MAJENE — Seorang ibu dua anak di Kabupaten Majene, Sulawesi Barat, menjalani rutinitas ganda sebagai tenaga honorer di kantor desa dan pelaku UMKM kue rumahan. Ia membagi waktu antara menyelesaikan tugas administrasi desa pada pagi hingga siang hari, lalu melanjutkan produksi kue di dapur rumah pada sore hingga malam hari. Pembagian peran ini ia jalani setiap hari untuk menambah penghasilan keluarga.
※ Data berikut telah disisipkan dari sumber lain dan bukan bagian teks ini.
rxn08123_c0: anhydrous-N-Acetylmuramyl-tripeptide amidase | 1,6-anhydrous-N-Acetylmuramyl-tripeptide + H2O ⇌ 1,6-anhydrous-N-Acetylmuramate + L-alanine-D-glutamate-meso-2,6-diaminoheptanedioate | cytosol | - | QUT92473.1 or QUT90022.1 or QUT90160.1 | -
rxn08124_c0: anhydrous-N-Acetylmuramyl-tetrapeptide amidase | 1,6-anhydrous-N-Acetylmuramyl-tetrapeptide + H2O ⇌ L-alanine-D-glutamate-meso-2,6-diaminoheptanedioate-D-alanine + 1,6-anhydrous-N-Acetylmuramate | cytosol | - | QUT92473.1 or QUT90022.1 or QUT90160.1 | -
rxn08076_c0: N-Acetyl-D-glucosamine(anhydrous)N-Acetylmuramyl-tetrapeptide amidase | N-Acetyl-D-glucosamine(anhydrous)N-Acetylmuramyl-tetrapeptide + H2O ⇌ L-alanine-D-glutamate-meso-2,6-diaminoheptanedioate-D-alanine + N-Acetyl-D-glucosamine(anhydrous)N-Acetylmuramic acid | cytosol | - | QUT92473.1 or QUT90022.1 or QUT90160.1 | -
rxn05376_c0: 12-methyl-3-oxo-tetra-decanoyl-ACP:NADP+ oxidoreductase | 12-methyl-3-oxo-tetra-decanoyl-ACP + NADPH + H+ ⇌ 12-methyl-3-hydroxy-tetra-decanoyl-ACP + NADP | cytosol | 1.1.1.0 | QUT89845.1 or QUT91268.1 | -
rxn10258_c0: isohexadecanoyl-Diacylglycerol kinase | 1,2-Diisohexadecanoyl-sn-glycerol + ATP → ADP + 1,2-diisohexadecanoyl-sn-glycerol 3-phosphate | cytosol | 2.7.1.107 | QUT91316.1 | -
rxn10225_c0: isohexadecanoyl-phosphatidate cytidylyltransferase | 1,2-diisohexadecanoyl-sn-glycerol 3-phosphate + CTP → PPi + H+ + CDP-1,2-diisohexadecanoylglycerol | cytosol | 2.7.7.41 | QUT93315.1 | -
rxn08299_c0: diacylglycerol kinase (n-C18:0) | 1,2-Diacyl-sn-glycerol dioctadecanoyl + ATP → ADP + 1,2-dioctadecanoyl-sn-glycerol 3-phosphate | cytosol | 2.7.1.107 | QUT91316.1 | -
rxn08311_c0: CDP-diacylglycerol synthetase (n-C18:0) | 1,2-dioctadecanoyl-sn-glycerol 3-phosphate + CTP → CDP-1,2-dioctadecanoylglycerol + PPi + H+ | cytosol | 2.7.7.41 | QUT93315.1 | -
rxn05380_c0: 14-methyl-3-oxo-hexa-decanoyl-ACP:NADP+ oxidoreductase | 14-methyl-3-oxo-hexa-decanoyl-ACP + NADPH + H+ ⇌ NADP + 14-methyl-3-hydroxy-hexa-decanoyl-ACP | cytosol | 1.1.1.0 | QUT89845.1 or QUT91268.1 | -
rxn05381_c0: 14-methyl-3-hydroxy-hexa-decanoyl-ACP hydro-lyase | 14-methyl-3-hydroxy-hexa-decanoyl-ACP ⇌ 14-methyl-trans-hexa-dec-2-enoyl-ACP + H2O | cytosol | 4.2.1.0 | QUT93084.1 | -
rxn05438_c0: 14-methyl-trans-hexa-dec-2-enoyl-ACP:NAD+ oxidoreductase (A-specific) | NADH + H+ + 14-methyl-trans-hexa-dec-2-enoyl-ACP → 14-methyl-hexa-decanoyl-ACP + NAD | cytosol | 1.3.1.0 | QUT93133.1 | -
rxn00137_c0: Adenosine 3',5'-bisphosphate 3'-phosphohydrolase | Adenosine 3-5-bisphosphate + H2O → Phosphate + AMP | cytosol | 3.1.3.7 | QUT90821.1 | -
rxn00066_c0: NADH:hydrogen-peroxide oxidoreductase | NADH + H2O2 + H+ → 2 H2O + NAD | cytosol | 1.11.1.1 | QUT89124.1 or QUT89123.1 | -
One subsystem of EMBL GEMs Enterococcus pallens ATCC BAA 351, a genome-scale metabolic model of Enterococcus pallens ATCC BAA 351: 6 reactions and 3 genes.
The model file names no subsystems; reactions are grouped by the subsystem or pathway that their identifiers have in BiGG, VMH, KEGG or MetaCyc.

1. Mevalonate kinase  atp, EC 2.7.1.36
   ATP + R Mevalonate -> ADP + H+ + R 5 Phosphomevalonate  (cytosol)
   Genes: WP_010755101.1

2. Phosphomevalonate kinase, EC 2.7.4.2
   ATP + R 5 Phosphomevalonate -> ADP + R 5 Diphosphomevalonate  (cytosol)
   Genes: WP_010755099.1

3. Diphosphomevalonate decarboxylase, EC 4.1.1.33
   ATP + R 5 Diphosphomevalonate -> ADP + CO2 + Isopentenyl diphosphate + Phosphate  (cytosol)
   Genes: WP_034692286.1

4. Mevalonate kinase  ctp, EC 2.7.1.36
   CTP + R Mevalonate -> CDP + H+ + R 5 Phosphomevalonate  (cytosol)
   Genes: WP_010755101.1

5. Mevalonate kinase  gtp, EC 2.7.1.36
   GTP + R Mevalonate -> GDP + H+ + R 5 Phosphomevalonate  (cytosol)
   Genes: WP_010755101.1

6. Mevalonate kinase  utp, EC 2.7.1.36
   UTP + R Mevalonate -> H+ + UDP + R 5 Phosphomevalonate  (cytosol)
   Genes: WP_010755101.1

Subsystem: Sterol Biosynthesis
- D-Glucono-1,5-lactone 6-phosphate <=> 6-Phospho-D-gluconate. D-Glucono-1,5-lactone 6-phosphate + H2O <=> 6-Phospho-D-gluconate (R02035, EC 3.1.1.31). Catalysed by 6-phosphogluconolactonase: pgl (C2869_15905); 6-phosphogluconolactonase: C2869_12105, C2869_18395.
- 6-Phospho-D-gluconate <=> D-Ribulose 5-phosphate. 6-Phospho-D-gluconate + NADP+ <=> D-Ribulose 5-phosphate + CO2 + NADPH + H+ (R01528, EC 1.1.1.44). Catalysed by 6-phosphogluconate dehydrogenase: C2869_06475, C2869_13920, C2869_15140, C2869_22190.
- 6-Phospho-D-gluconate <=> D-Ribulose 5-phosphate. 6-Phospho-D-gluconate + NAD+ <=> D-Ribulose 5-phosphate + CO2 + NADH + H+ (R10221, EC 1.1.1.343). Catalysed by 6-phosphogluconate dehydrogenase: C2869_06475, C2869_13920, C2869_15140, C2869_22190.
- beta-D-Glucose 6-phosphate <=> D-Glucono-1,5-lactone 6-phosphate. beta-D-Glucose 6-phosphate + NAD+ <=> D-Glucono-1,5-lactone 6-phosphate + NADH + H+ (R10907, EC 1.1.1.363). Catalysed by glucose-6-phosphate 1-dehydrogenase: zwf.
- alpha-D-Glucose 6-phosphate <=> beta-D-Fructose 6-phosphate (R02740, EC 5.3.1.9). Catalysed by glucose-6-phosphate isomerase: C2869_18065.
- alpha-D-Glucose 6-phosphate <=> D-Fructose 6-phosphate (R13199, EC 5.3.1.9). Catalysed by glucose-6-phosphate isomerase: C2869_18065.
- D-Glucose 1-phosphate <=> D-Glucose 6-phosphate (R08639, EC 5.4.2.2). Catalysed by phosphoglucomutase: C2869_14450.
- D-Glucose 6-phosphate <=> D-Glucose. ATP + D-Glucose <=> ADP + D-Glucose 6-phosphate (R00299, EC 2.7.1.1, 2.7.1.2). Catalysed by hexokinase: C2869_05885; glucokinase: C2869_15895.
- D-Glucono-1,5-lactone <=> D-Gluconic acid. D-Glucono-1,5-lactone + H2O <=> D-Gluconic acid (R01519, EC 3.1.1.17). Catalysed by gluconolactonase: C2869_07260.
- D-Gluconic acid <=> 6-Phospho-D-gluconate. ATP + D-Gluconic acid <=> ADP + 6-Phospho-D-gluconate (R01737, EC 2.7.1.12). Catalysed by gluconokinase: C2869_06430.
- D-Glucose <=> D-Glucono-1,5-lactone. D-Glucose + Ubiquinone <=> D-Glucono-1,5-lactone + Ubiquinol (R06620, EC 1.1.5.2). Catalysed by quinoprotein glucose dehydrogenase: C2869_04720.
- D-Glucose 6-phosphate <=> D-Fructose 6-phosphate (R00771, EC 5.3.1.9). Catalysed by glucose-6-phosphate isomerase: C2869_18065.
- 1D-myo-Inositol 3-phosphate <=> myo-Inositol. 1D-myo-Inositol 3-phosphate + H2O <=> myo-Inositol + Orthophosphate (R01187, EC 3.1.3.25). Catalysed by myo-inositol-1(or 4)-monophosphatase: C2869_13960.
- Starch <=> D-Glucose 1-phosphate. Starch + Orthophosphate <=> Amylose + D-Glucose 1-phosphate (R02111, EC 2.4.1.1). Catalysed by glycogen phosphorylase: C2869_14455; 4-alpha-glucanotransferase: C2869_15155; pullulanase: C2869_02895, C2869_11010.
- Starch <=> Maltose + Dextrin. Starch <=> Dextrin + Maltose (R02112, EC 3.2.1.1). Catalysed by alpha-amylase: C2869_00110, C2869_03160, C2869_05425.
- Maltodextrin <=> Maltose. Maltodextrin + H2O <=> Maltose (R11262, EC 3.2.1.1). Catalysed by alpha-amylase: C2869_00110, C2869_03160, C2869_05425.
Exchange and demand reactions in an organism or community that the file does not name
Subsystem of SRR9275362.asm1 (Gibbons-Lab/2021_microbiome_course_data), a genome-scale metabolic model of an organism or community that the file does not name. It holds 216 reactions.

Boundary reactions, cytosol, leaves the system: 4-Hydroxy-benzyl alcohol; 4-hydroxy-5-methyl-3(2H)-furanone; Lipoate (protein bound).
Boundary reactions, extracellular space, both ways: (R)-Propane-1,2-diol; (S)-Propane-1,2-diol; 1,4-alpha-D-glucan; 2,5-diketo-D-gluconate; N 2 methyl 3 5 dinitrophenyl 4 methyl 3 5 dinitroaniline; 2 methylpropanoic acid; N N bis 3 5 dinitrotolyl amine; 3 AMP; 3 CMP; Guanosine 3 phosphate; 3 methylbutanoic acid; 3 UMP; 4-Aminobutanoate; 4-Amino-5-hydroxymethyl-2-methylpyrimidine; Trans 4 Hydroxy L proline; 5-Dehydro-D-gluconate; 5-Methylthio-D-ribose; L-alanine-D-glutamate-meso-2,6-diaminoheptanedioate-D-alanine; Alpha L Arabinan; 3 Hydroxy 4Z decenic acid; 3 Hydroxytetradecanoic acid; D-Arabitol; L Arabinitol; L Arabinitol; Acetoacetate; Acetaldehyde; N-Acetyl-D-glucosamine; N-Acetyl-D-mannosamine; N-Acetylneuraminate; R Acetoin; Adenine; 2-Oxoglutarate; Beta-Alanine; Ala L asp L; Ala L glu L; D-Alanine; L-Alanine; AMP; N-Acetyl-D-glucosamine(anhydrous)N-Acetylmuramic acid; L-Arabinose; Arbutin; L-Arginine; L-Asparagine; D-Aspartate; L-Aspartate; Biotin; Benzoate; Benzyl alcohol; Calcium; L-Carnosine; Cellobiose; Cys Gly; Choline; Citrate; Chloride; CMP; CO2; Carbon monoxide; Co2+; Cytosine; Copper; L-Cysteine; Dextrin; Deoxyribose; Enterochelin; Ethanolamine; Fe2+; Iron (Fe3+); Ferrypyoverdine P putida KT2440 specific; Fe-enterobactin; Folate; D-Fructose; L-fuculose; Sn-Glycero-3-phosphocholine; Sn-Glycero-3-phosphoethanolamine; Glycerophosphoglycerol; Glycerophosphoserine; Beta D-Galactose; D-Galactose; Galactomannan(n=4 repeat units mannose, alpha-1,4 man); Galactomannan(n=6 repeat units mannose, alpha-1,4 man); D-Glucosamine; Glycolaldehyde; D-Glucose; Alpha D-glucose; D Gluconate; D-Gluconate; L-Glutamine; L-Glutamate; Beta-1,3/1,4-glucan (Barley, n=4, Glc beta1->3,4 Glc); Beta-1,3/1,4-glucan (Barley, n=6, Glc beta1->3,4 Glc); Glutarate; Gly asn L; Gly asp L; Glycine; Gly glu L; Gly pro L C7H12N2O3; D-Glyceraldehyde; Glycine betaine; Glycerol 2-phosphate; Glycerol 3-phosphate; Glycerol; GMP; Reduced glutathione; Guanine; H2O; Hydrogen sulfide; H+; L-Histidine; Hydroquinone; Hypoxanthine; Isobutanol; L-Idonate; L-Isoleucine; Myo-Inositol; Iron bound extracellular staphyloferrin A; Iron bound extracellular staphyloferrin B; Potassium; Lactose; L-Leucine; Lipoate; Laminaribiose; L-Lysine; D-Malate; L-Malate; Maltose; Maltoheptaose; Maltohexaose; Maltotriose; Maltotetraose; D-Mannose; Melibiose; Methanol; Met L ala L C8H16N2O3S; D-Methionine; L-Methionine; L methionine R oxide; L Methionine S oxide; Magnesium; S-Methyl-L-methionine; Manganese; D-Mannitol 1-phosphate; D-Mannitol; Molybdate; Methanesulfonate; Ammonium; NMN; Nitrate; O2; Octadecenoate (n-C18:1).
Boundary reactions, extracellular space, both ways: Ornithine; Phenylacetaldehyde; Phenylethyl alcohol; Phenethylamine; L-Phenylalanine; Phosphate; Propionate (n-C3:0); Propanoyl phosphate; Diphosphate; Phosphonate; L-Proline; Proline-histidine-glutamine tripeptide; O-Phospho-L-serine; Putrescine; Pyoverdine P putida specific; Pyruvate; Alpha-D-Ribose 5-phosphate; Raffinose; Ribitol; D-Ribose; Riboflavin C17H20N4O6; L-Rhamnose; Sulfur; Salmochelin-S4; Salmochelin-S4-Fe-III; D-Sorbitol; D-Serine; L-Serine; Serine-glutamine-glycine tripeptide; Shikimate; Sulfite; Sulfate; Spermidine; Starch; Staphyloferrin A; Staphyloferrin B; Succinate; Sucrose; L-tartrate; Tetrathionate; Thiamin; L-Threonine; L-Threonine O-3-phosphate; 2 4 6 Trinitrotoluene; Trehalose; L-Tryptophan; Thiosulfate; Trithionate; L-Tyrosine; Undecaprenyl diphosphate; Undecaprenyl phosphate; UDPglucose; Uracil; Urate; Urea; L-Valine; Xanthine; Xanthosine; Xylotriose; D-Xylose; Xylan (4 backbone units, 1 glcur side chain); Xylobiose; Zinc.
One subsystem of AGORA 1.03 Eggerthella sp. YY7918, a genome-scale metabolic model of Eggerthella sp. YY7918: 6 reactions and 1 gene.

reaction | equation | compartment | EC | gene rule | PMID
Cobinamide adenyltransferase | ATP + Cobinamide + proton <-> Adenosyl cobinamide + triphosphate(5-) | cytosol | 2.5.1.17 | - | -
Adenosyl cobinamide kinase (GTP) | Adenosyl cobinamide + GTP -> Adenosyl cobinamide phosphate + GDP + proton | cytosol | - | - | -
Adenosyl cobinamide phosphate guanyltransferase | Adenosyl cobinamide phosphate + GTP + proton -> Adenosine-GDP-cobinamide + Diphosphate | cytosol | 2.7.7.62 | - | -
Adenosylcobalamin 5-phosphate synthase | Adenosine-GDP-cobinamide + N1-(alpha-D-ribosyl)-5,6-dimethylbenzimidazole -> Adenosylcobalamin + GMP + proton | cytosol | 2.7.8.26 | - | -
alpha-ribazole 5-phosphate phosphatase | N1-(5-Phospho-alpha-D-ribosyl)-5,6-dimethylbenzimidazole + Water -> hydrogenphosphate + N1-(alpha-D-ribosyl)-5,6-dimethylbenzimidazole | cytosol | 3.1.3.73 | - | -
threonine-phosphate decarboxylase | proton + L-Threonine O-3-phosphate -> D-1-Aminopropan-2-ol O-phosphate + carbon dioxide | cytosol | - | 502558.6.peg.1398 | -

Subsystem: Vitamin B12 metabolism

Dari Meja Administrasi ke Dapur Produksi
Sebagai tenaga honorer, ia bertanggung jawab mengurus surat-menyurat dan data kependudukan di kantor desa. Setelah jam kerja usai, ia beralih peran menjadi produsen kue rumahan yang dipasarkan ke tetangga dan warung-warung sekitar. "Saya harus pintar-pintar bagi waktu. Pagi di kantor, sore buat kue, malam antar pesanan. Anak-anak juga harus diperhatikan," ujarnya.
Modal Kecil, Omzet Harian
Usaha kue rumahan yang ia rintis sejak dua tahun lalu bermodal peralatan dapur sederhana dan bahan baku lokal. Setiap hari, ia mampu memproduksi rata-rata 50 hingga 70 potong kue tradisional seperti bolu kukus dan kue lapis. Omzet harian yang ia peroleh berkisar antara Rp 100 ribu hingga Rp 150 ribu, cukup untuk menambah belanja dapur dan kebutuhan sekolah kedua anaknya.
Suami sebagai Mitra Distribusi
Suaminya yang bekerja sebagai buruh serabutan turun tangan membantu distribusi produk. Setelah pulang kerja, ia mengantarkan pesanan kue ke pelanggan menggunakan sepeda motor. "Saya bersyukur suami mau bantu antar. Kalau tidak, saya kewalahan karena harus jaga anak juga," kata ibu dua anak tersebut.
UMKM Jadi Penopang di Tengah Minimnya Lapangan Kerja
Fenomena ibu rumah tangga yang merangkap sebagai tenaga honorer dan pelaku UMKM cukup umum ditemui di Majene. Minimnya lapangan kerja formal di daerah membuat warga, terutama perempuan, mengandalkan usaha mikro sebagai sumber penghasilan tambahan. Pemerintah daerah setempat tercatat rutin menggelar pelatihan UMKM dan memberikan bantuan peralatan produksi bagi pelaku usaha rumahan.
Target: Punya Toko Kue Sendiri
Ke depan, ia berharap usaha kue rumahan yang ia jalani bisa terus berkembang hingga memiliki toko sendiri. "Saya ingin punya tempat jualan tetap, bukan hanya titip di warung. Tapi untuk sekarang, yang penting jalan dulu," pungkasnya. Perjuangan perempuan ini menjadi potret ketangguhan warga Sulbar dalam menghadapi tekanan ekonomi dengan memanfaatkan setiap celah peluang yang ada.